Supplied material

------------------------------

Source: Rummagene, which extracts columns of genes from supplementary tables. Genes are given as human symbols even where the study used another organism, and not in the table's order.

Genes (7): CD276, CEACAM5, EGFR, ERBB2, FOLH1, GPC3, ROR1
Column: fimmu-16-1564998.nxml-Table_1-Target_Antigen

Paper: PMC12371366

------------------------------

Problem statement
Taking the listing above as a whole, state how many of its lines hold the string "Genes". No other output is permitted.

Output for this task
2